═════ DATA UNDER STUDY ═════

Data on one enzyme class from the literature (BRENDA)
Activators (+) in Pseudomonas aeruginosa: myristoyl-ACP myristoyl-ACP is the likely physiological binding partner for WaaP [Kreamer 2018]
Variants in Pseudomonas aeruginosa: A214F mutation in mid pocket, able to grow in an EDTA resistance assay [Kreamer 2018]; A214L mutation in mid pocket, able to grow in an EDTA resistance assay [Kreamer 2018]; A214W mutation in mid pocket, able to grow in an EDTA resistance assay [Kreamer 2018]; D163A mutation in HRD motif, no growth in an EDTA resistance assay [Kreamer 2018]; D188N mutation in ATP binding, no growth in an EDTA resistance assay [Kreamer 2018]; E78A mutation in ATP binding, able to grow in an EDTA resistance assay [Kreamer 2018]; H161A mutation in HRD motif, no growth in an EDTA resistance assay [Kreamer 2018]; H168A mutation in substrate binding, no growth in an EDTA resistance assay [Kreamer 2018]; K51A mutation in ATP binding, no growth in an EDTA resistance assay [Kreamer 2018]; K69A mutation in substrate binding, able to grow in an EDTA resistance assay [Kreamer 2018]; L143W mutation in lipid terminus, able to grow in an EDTA resistance assay [Kreamer 2018]; L219W mutation in mid pocket, able to grow in an EDTA resistance assay [Kreamer 2018]; L228A mutation in pocket proximal to phosphopentatheine, able to grow in an EDTA resistance assay [Kreamer 2018]; L228W mutation in pocket proximal to phosphopentatheine, able to grow in an EDTA resistance assay [Kreamer 2018]; WaaP produced by in vitro transcription-translation is insoluble unless acyl-ACP is present. WaaP variants designed to perturb the acyl-ACP interaction are less stable in cells and exhibit reduced kinase function [Kreamer 2018]; R162A mutation in HRD motif, able to grow in an EDTA resistance assay [Kreamer 2018]; R191A mutation in substrate binding, no growth in an EDTA resistance assay [Kreamer 2018]; R221E/R222E/R226E/R229E/R237E mutation in ACP binding, no growth in an EDTA resistance assay [Kreamer 2018]; R222A mutation in ACP binding, able to grow in an EDTA resistance assay [Kreamer 2018]; R222A/R226A mutation in ACP binding, able to grow in an EDTA resistance assay [Kreamer 2018]; R222E mutation in ACP binding, able to grow in an EDTA resistance assay [Kreamer 2018]; R222E/R226E mutation in ACP binding, able to grow in an EDTA resistance assay [Kreamer 2018]; R222E/R226E/R237E mutation in ACP binding, able to grow in an EDTA resistance assay [Kreamer 2018]; R226A mutation in ACP binding, able to grow in an EDTA resistance assay [Kreamer 2018]; R226E mutation in ACP binding, able to grow in an EDTA resistance assay [Kreamer 2018]; S127L mutation in lipid terminus, able to grow in an EDTA resistance assay [Kreamer 2018]
Variants in Pseudomonas aeruginosa: T198A mutation in phosphorylation site, able to grow in an EDTA resistance assay [Kreamer 2018]; V147L mutation in mid pocket, able to grow in an EDTA resistance assay [Kreamer 2018]; V147L/L219W mutation in mid pocket, able to grow in an EDTA resistance assay [Kreamer 2018]; V147W mutation in mid pocket, no growth in an EDTA resistance assay [Kreamer 2018]; V147W/214F mutation in mid pocket, no growth in an EDTA resistance assay [Kreamer 2018]; Y165A mutation in substrate binding, no growth in an EDTA resistance assay [Kreamer 2018]
Crystal structure in Pseudomonas aeruginosa: structure in complex with acylated-acyl carrier protein (acyl-ACP) [Kreamer 2018]
Cloning in Pseudomonas aeruginosa: expression in Escherichia coli. WaaP produced by in vitro transcription-translation is insoluble unless acyl-ACP is present [Kreamer 2018]
Natural substrates and products in Escherichia coli: ATP + an alpha-Hep-(1->3)-alpha-Hep-(1->5)-[alpha-Kdo-(2->4)]-alpha-Kdo-(2->6)-[lipid A] -> ADP + an alpha-Hep-(1->3)-4-O-phospho-alpha-Hep-(1->5)-[alpha-Kdo-(2->4)]-alpha-Kdo-(2->6)-[lipid A] [Yethon 2001]
Metals and ions in Escherichia coli: Mg2+ (activity is absolutely dependent upon the presence of Mg2+, maximum activity at 17.5 mM) [Yethon 2001]; Ca2+ cannot substitute for Mg2+ [Yethon 2001]
KM in Escherichia coli: 0.076 mM for an alpha-Hep-(1->3)-alpha-Hep-(1->5)-[alpha-Kdo-(2->4)]-alpha-Kdo-(2->6)-[lipid A] (pH 7.5, 35°C) [Yethon 2001]; 0.13 mM for ATP (pH 7.5, 35°C) [Yethon 2001]
Function in Escherichia coli: physiological function (WaaP is required for the addition of phosphate to O-4 of the first heptose residue of the lipopolysaccharide inner core region. WaaP is necessary for resistance to hydrophobic and polycationic antimicrobials in Escherichia coli) [Yethon 2001]
Variants in Escherichia coli: D162A (mutant shows negligible kinase activity) [Yethon 2001]
Subunits in Escherichia coli: x * 31049, calculated from sequence, x * 33000, SDS-PAGE of recombinant His-tagged protein [Yethon 2001]
pH optimum in Escherichia coli: 8-9 [Yethon 2001]
pI in Escherichia coli: 9.8 (calculated from sequence) [Yethon 2001]
Cloning in Escherichia coli: expression in Escherichia coli [Yethon 2001]
Purification in Escherichia coli: recombinant protein, purified by immobilized metal affinity chromatography and subtractive anion exchange chromatography [Yethon 2001]

Enzyme: EC 2.7.1.235: lipopolysaccharide core heptose(I) kinase.
MetaCyc pathways: lipid A-core biosynthesis (E. coli K-12); lipid A-core biosynthesis (Salmonella)
Protein in Pseudomonas aeruginosa: waaP (Q9HUF7) (cf. EC 2.7.10.2) [Kreamer 2018]
Names used in Pseudomonas aeruginosa: RfaP [Kreamer 2018]; WaaP [Kreamer 2018]
Protein in Escherichia coli: waaP (Q9R9D6) [Yethon 2001]
Names used in Escherichia coli: RfaP [Yethon 2001]; WaaP [Yethon 2001]
Protein in Pseudomonas aeruginosa DSM 22644: waaP (Q9HUF7) (cf. EC 2.7.10.2) [Kreamer 2018]

References:
[Yethon 2001] Yethon, J.A.; Whitfield, C. Purification and characterization of WaaP from Escherichia coli, a lipopolysaccharide kinase essential for outer membrane stability (2001), J. Biol. Chem., 276, 5498-5504 .
[Kreamer 2018] Kreamer, N.; Chopra, R.; Caughlan, R.; Fabbro, D.; Fang, E.; Gee, P.; Hunt, I.; Li, M.; Leon, B.; Muller, L.; Vash, B.; Woods, A.; Stams, T.; Dean, C.; Uehara, T. Acylated-acyl carrier protein stabilizes the Pseudomonas aeruginosa WaaP lipopolysaccharide heptose kinase (2018), Sci. Rep., 8, 14124 .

═════

_WHAT YOU WILL DO_
Repeat the lines above exactly.

_EXERCISE SOLUTION_
Data on one enzyme class from the literature (BRENDA)
Activators (+) in Pseudomonas aeruginosa: myristoyl-ACP myristoyl-ACP is the likely physiological binding partner for WaaP [Kreamer 2018]
Variants in Pseudomonas aeruginosa: A214F mutation in mid pocket, able to grow in an EDTA resistance assay [Kreamer 2018]; A214L mutation in mid pocket, able to grow in an EDTA resistance assay [Kreamer 2018]; A214W mutation in mid pocket, able to grow in an EDTA resistance assay [Kreamer 2018]; D163A mutation in HRD motif, no growth in an EDTA resistance assay [Kreamer 2018]; D188N mutation in ATP binding, no growth in an EDTA resistance assay [Kreamer 2018]; E78A mutation in ATP binding, able to grow in an EDTA resistance assay [Kreamer 2018]; H161A mutation in HRD motif, no growth in an EDTA resistance assay [Kreamer 2018]; H168A mutation in substrate binding, no growth in an EDTA resistance assay [Kreamer 2018]; K51A mutation in ATP binding, no growth in an EDTA resistance assay [Kreamer 2018]; K69A mutation in substrate binding, able to grow in an EDTA resistance assay [Kreamer 2018]; L143W mutation in lipid terminus, able to grow in an EDTA resistance assay [Kreamer 2018]; L219W mutation in mid pocket, able to grow in an EDTA resistance assay [Kreamer 2018]; L228A mutation in pocket proximal to phosphopentatheine, able to grow in an EDTA resistance assay [Kreamer 2018]; L228W mutation in pocket proximal to phosphopentatheine, able to grow in an EDTA resistance assay [Kreamer 2018]; WaaP produced by in vitro transcription-translation is insoluble unless acyl-ACP is present. WaaP variants designed to perturb the acyl-ACP interaction are less stable in cells and exhibit reduced kinase function [Kreamer 2018]; R162A mutation in HRD motif, able to grow in an EDTA resistance assay [Kreamer 2018]; R191A mutation in substrate binding, no growth in an EDTA resistance assay [Kreamer 2018]; R221E/R222E/R226E/R229E/R237E mutation in ACP binding, no growth in an EDTA resistance assay [Kreamer 2018]; R222A mutation in ACP binding, able to grow in an EDTA resistance assay [Kreamer 2018]; R222A/R226A mutation in ACP binding, able to grow in an EDTA resistance assay [Kreamer 2018]; R222E mutation in ACP binding, able to grow in an EDTA resistance assay [Kreamer 2018]; R222E/R226E mutation in ACP binding, able to grow in an EDTA resistance assay [Kreamer 2018]; R222E/R226E/R237E mutation in ACP binding, able to grow in an EDTA resistance assay [Kreamer 2018]; R226A mutation in ACP binding, able to grow in an EDTA resistance assay [Kreamer 2018]; R226E mutation in ACP binding, able to grow in an EDTA resistance assay [Kreamer 2018]; S127L mutation in lipid terminus, able to grow in an EDTA resistance assay [Kreamer 2018]
Variants in Pseudomonas aeruginosa: T198A mutation in phosphorylation site, able to grow in an EDTA resistance assay [Kreamer 2018]; V147L mutation in mid pocket, able to grow in an EDTA resistance assay [Kreamer 2018]; V147L/L219W mutation in mid pocket, able to grow in an EDTA resistance assay [Kreamer 2018]; V147W mutation in mid pocket, no growth in an EDTA resistance assay [Kreamer 2018]; V147W/214F mutation in mid pocket, no growth in an EDTA resistance assay [Kreamer 2018]; Y165A mutation in substrate binding, no growth in an EDTA resistance assay [Kreamer 2018]
Crystal structure in Pseudomonas aeruginosa: structure in complex with acylated-acyl carrier protein (acyl-ACP) [Kreamer 2018]
Cloning in Pseudomonas aeruginosa: expression in Escherichia coli. WaaP produced by in vitro transcription-translation is insoluble unless acyl-ACP is present [Kreamer 2018]
Natural substrates and products in Escherichia coli: ATP + an alpha-Hep-(1->3)-alpha-Hep-(1->5)-[alpha-Kdo-(2->4)]-alpha-Kdo-(2->6)-[lipid A] -> ADP + an alpha-Hep-(1->3)-4-O-phospho-alpha-Hep-(1->5)-[alpha-Kdo-(2->4)]-alpha-Kdo-(2->6)-[lipid A] [Yethon 2001]
Metals and ions in Escherichia coli: Mg2+ (activity is absolutely dependent upon the presence of Mg2+, maximum activity at 17.5 mM) [Yethon 2001]; Ca2+ cannot substitute for Mg2+ [Yethon 2001]
KM in Escherichia coli: 0.076 mM for an alpha-Hep-(1->3)-alpha-Hep-(1->5)-[alpha-Kdo-(2->4)]-alpha-Kdo-(2->6)-[lipid A] (pH 7.5, 35°C) [Yethon 2001]; 0.13 mM for ATP (pH 7.5, 35°C) [Yethon 2001]
Function in Escherichia coli: physiological function (WaaP is required for the addition of phosphate to O-4 of the first heptose residue of the lipopolysaccharide inner core region. WaaP is necessary for resistance to hydrophobic and polycationic antimicrobials in Escherichia coli) [Yethon 2001]
Variants in Escherichia coli: D162A (mutant shows negligible kinase activity) [Yethon 2001]
Subunits in Escherichia coli: x * 31049, calculated from sequence, x * 33000, SDS-PAGE of recombinant His-tagged protein [Yethon 2001]
pH optimum in Escherichia coli: 8-9 [Yethon 2001]
pI in Escherichia coli: 9.8 (calculated from sequence) [Yethon 2001]
Cloning in Escherichia coli: expression in Escherichia coli [Yethon 2001]
Purification in Escherichia coli: recombinant protein, purified by immobilized metal affinity chromatography and subtractive anion exchange chromatography [Yethon 2001]

Enzyme: EC 2.7.1.235: lipopolysaccharide core heptose(I) kinase.
MetaCyc pathways: lipid A-core biosynthesis (E. coli K-12); lipid A-core biosynthesis (Salmonella)
Protein in Pseudomonas aeruginosa: waaP (Q9HUF7) (cf. EC 2.7.10.2) [Kreamer 2018]
Names used in Pseudomonas aeruginosa: RfaP [Kreamer 2018]; WaaP [Kreamer 2018]
Protein in Escherichia coli: waaP (Q9R9D6) [Yethon 2001]
Names used in Escherichia coli: RfaP [Yethon 2001]; WaaP [Yethon 2001]
Protein in Pseudomonas aeruginosa DSM 22644: waaP (Q9HUF7) (cf. EC 2.7.10.2) [Kreamer 2018]

References:
[Yethon 2001] Yethon, J.A.; Whitfield, C. Purification and characterization of WaaP from Escherichia coli, a lipopolysaccharide kinase essential for outer membrane stability (2001), J. Biol. Chem., 276, 5498-5504 .
[Kreamer 2018] Kreamer, N.; Chopra, R.; Caughlan, R.; Fabbro, D.; Fang, E.; Gee, P.; Hunt, I.; Li, M.; Leon, B.; Muller, L.; Vash, B.; Woods, A.; Stams, T.; Dean, C.; Uehara, T. Acylated-acyl carrier protein stabilizes the Pseudomonas aeruginosa WaaP lipopolysaccharide heptose kinase (2018), Sci. Rep., 8, 14124 .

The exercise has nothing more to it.